Her bitter words didn’t seem to trouble him. He tilted his head and studied her for a long moment before lifting his glass to his lips. After drinking a bit, he smiled tentatively. “Is that a general statement, or am I—” he groped for the right words “—stirring up something from your past?”
She opened her mouth and then closed it. She wasn’t used to men being so perceptive—even men who’d studied psychology in college, as Mac told her he had. She ought to have come to terms with the fact that he simply wasn’t like most men.
She didn’t trust him…but maybe if he understood the source of her resentment, he’d back off a little. “The man I used to work for when I was a model was very protective of his girls, but all that protectiveness was actually his way of exerting control over them.”
“You think I’m trying to control you?”
“Yes.” The answer seemed so obvious she saw no need to elaborate. Instead she dug into her salad. Overpriced, perhaps, but delicious.
“Isn’t it just possible that I’m trying to keep you out of harm’s way?”
“Oh, I’m sure you’ve got lots of noble rationalizations,” she said, softening the words with a hesitant smile. “Glenn did, too. He was our agent. He had to protect and control us because without him we wouldn’t be able to work. And some of
the girls in the agency were so vulnerable, they had no defenses against him.”
“What did they have to defend against?” Mac stirred his gumbo, then consumed a spoonful. “As their agent, didn’t he have their best interests at heart?”
“He had only one interest—his own. These young girls would come from all over the country, so eager to be high-fashion models. Maybe they’d won a local beauty pageant, or maybe, like me, someone they knew thought they had what it took and suggested they give the business a try. So they flocked to New York, sixteen and seventeen years old, some of them dropping out of high school. Of course they needed someone to protect them. And there was this big, strong, wonderful man, Glenn Perry, who promised to take care of them and turn them into models.”
“If they were that young, they probably needed his guidance,” Mac suggested.
“Guidance, sure. They didn’t need his exploitation.” She lowered her fork and sighed. Much as she hated to remember those awful days, they weren’t exactly a secret. If Mac truly wanted to know, he could comb through the newspaper archives and find out what had happened ten years ago in New York. She might as well spare him the effort and tell him. “Some of the girls had trouble keeping their weight down. It’s hard, let me tell you. But it’s not as hard if you use amphetamines.”

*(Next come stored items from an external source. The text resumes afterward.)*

Regulator: somatostatin
Type: small molecule
Organism: Homo sapiens
Identifier: CHEBI:64628

Targets:
- somatostatin (small molecule) up-regulates the activity of SSTR1 by chemical activation. PMID 31160049
- somatostatin (small molecule) up-regulates the activity of SSTR2 by chemical activation. PMID 31160049
- somatostatin (small molecule) up-regulates the activity of SSTR3 by chemical activation. PMID 31160049
- somatostatin (small molecule) up-regulates the activity of SSTR4 by chemical activation. PMID 31160049
- somatostatin (small molecule) up-regulates the activity of SSTR5 by chemical activation. PMID 31160049
Curated chemical-gene interactions, Comparative Toxicogenomics Database
Organism: Mus musculus

Effects on cell and tissue processes:
- the compound results in decreased platelet formation, in Blood Platelets (PMID 32619556)

Compound: FV-429 compound (MeSH C569690)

“Ah.” Mac ate some more of his soup and nodded. “So this agent—Glenn, was it? He supplied them with drugs?”
“For their own good, of course,” she said sarcastically. “So they could keep their weight down. Those drugs can be addictive. Cocaine helps you lose weight, too, so he made sure the girls had plenty of that.”

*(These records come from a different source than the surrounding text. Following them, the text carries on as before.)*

Organism: Salmonella arizonae (strain ATCC BAA-731 / CDC346-86 / RSK2980)

Member: Proofreading thioesterase EntH, gene entH (SARI_02337), UniProt A9ML30, EC 3.1.2.-
  Location: Cytoplasm
  Function: Required for optimal enterobactin synthesis. Acts as a proofreading enzyme that prevents EntB misacylation by hydrolyzing the thioester bound existing between EntB and wrongly charged molecules.
  Evidence for the pathway: by sequence model

Pathway: enterobactin biosynthesis (siderophore biosynthesis) in Salmonella arizonae (strain ATCC BAA-731 / CDC346-86 / RSK2980).
Nfix mouse PMID:30503862
Organism: Mus musculus
Type: Gene Ontology causal activity model
Gene products: Nfix

Activities:
1. activity of Nfix [mutant phenotype: PMID 30503862]
   is causally upstream of or within brain morphogenesis [mutant phenotype: PMID 30503862]

2. activity of Nfix [mutant phenotype: PMID 30503862]
   is causally upstream of or within forebrain development [mutant phenotype: PMID 30503862]

3. activity of Nfix [mutant phenotype: PMID 30503862]
   is causally upstream of or within cerebellar cortex morphogenesis [mutant phenotype: PMID 30503862]

4. activity of Nfix [mutant phenotype: PMID 30503862]
   is causally upstream of or within learning [mutant phenotype: PMID 30503862]

5. activity of Nfix [mutant phenotype: PMID 30503862]
   is causally upstream of or within memory [mutant phenotype: PMID 30503862]

6. activity of Nfix [mutant phenotype: PMID 30503862]
   is causally upstream of or within social behavior [mutant phenotype: PMID 30503862]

“This guy was bad news, huh.”
“He arranged for their housing. He arranged for their bookings. He managed their money—and he deducted the cost of their drugs along with their housing expenses and his commissions. He coached them. He molded them. He was kind of a Svengali—which I suppose isn’t against the law. Giving them drugs was against the law.” She shuddered. “He was sleeping with a couple of them, too.”